> _Task item_
Take the entries that follow and return exactly the lines from the one holding "- hsa-let-7a-5p" through the one holding "- hsa-miR-193b-3p", both included. Nothing else is needed.

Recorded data
-- -- --
# hereditary sensory and autonomic neuropathy type 6

Organism: Homo sapiens
Source: Alliance of Genome Resources disease annotations
Evidence codes: IAGP association of genotype and phenotype; IEA electronic annotation

A hereditary sensory and autonomic neuropathy characterized by neonatal hypotonia, respiratory and feeding difficulties, impaired psychomotor development, and autonomic abnormalities that has material basis in homozygous or compound heterozygous in the DST gene on chromosome 6p12.

Associated genes (1):
- DST (dystonin): implicated, IAGP | implicated via orthology, IEA based on Dst (Mmu)

Identifier: DOID:0070151
Synonyms: hereditary sensory and autonomic neuropathy, type VI; HSAN6; HSAN VI
Parent terms: is a hereditary sensory and autonomic neuropathy; is a autosomal recessive disease
GO0048185 activin binding
Homo sapiens, miEAA, miRWalk GO mature

microRNAs (44):
- hsa-let-7a-5p
- hsa-let-7b-5p
- hsa-let-7c-5p
- hsa-miR-100-5p
- hsa-miR-101-3p
- hsa-miR-103a-3p
- hsa-miR-10a-5p
- hsa-miR-122-5p
- hsa-miR-124-3p
- hsa-miR-130a-3p
- hsa-miR-130b-3p
- hsa-miR-140-3p
- hsa-miR-141-3p
- hsa-miR-148a-3p
- hsa-miR-15a-5p
- hsa-miR-15b-5p
- hsa-miR-16-5p
- hsa-miR-181a-5p
- hsa-miR-182-5p
- hsa-miR-186-5p
- hsa-miR-192-5p
- hsa-miR-193b-3p
- hsa-miR-194-5p
- hsa-miR-197-3p
- hsa-miR-19b-3p
- hsa-miR-200c-3p
- hsa-miR-21-5p
- hsa-miR-210-3p
- hsa-miR-215-5p
- hsa-miR-216a-5p
- hsa-miR-217-5p
- hsa-miR-218-5p
- hsa-miR-24-3p
- hsa-miR-25-3p
- hsa-miR-26b-5p
- hsa-miR-320a-3p
- hsa-miR-335-5p
- hsa-miR-375-3p
- hsa-miR-424-5p
- hsa-miR-505-5p
- hsa-miR-7-5p
- hsa-miR-9-5p
- hsa-miR-92a-3p
- hsa-miR-98-5p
-- -- --
> _Completed task_
- hsa-let-7a-5p
- hsa-let-7b-5p
- hsa-let-7c-5p
- hsa-miR-100-5p
- hsa-miR-101-3p
- hsa-miR-103a-3p
- hsa-miR-10a-5p
- hsa-miR-122-5p
- hsa-miR-124-3p
- hsa-miR-130a-3p
- hsa-miR-130b-3p
- hsa-miR-140-3p
- hsa-miR-141-3p
- hsa-miR-148a-3p
- hsa-miR-15a-5p
- hsa-miR-15b-5p
- hsa-miR-16-5p
- hsa-miR-181a-5p
- hsa-miR-182-5p
- hsa-miR-186-5p
- hsa-miR-192-5p
- hsa-miR-193b-3p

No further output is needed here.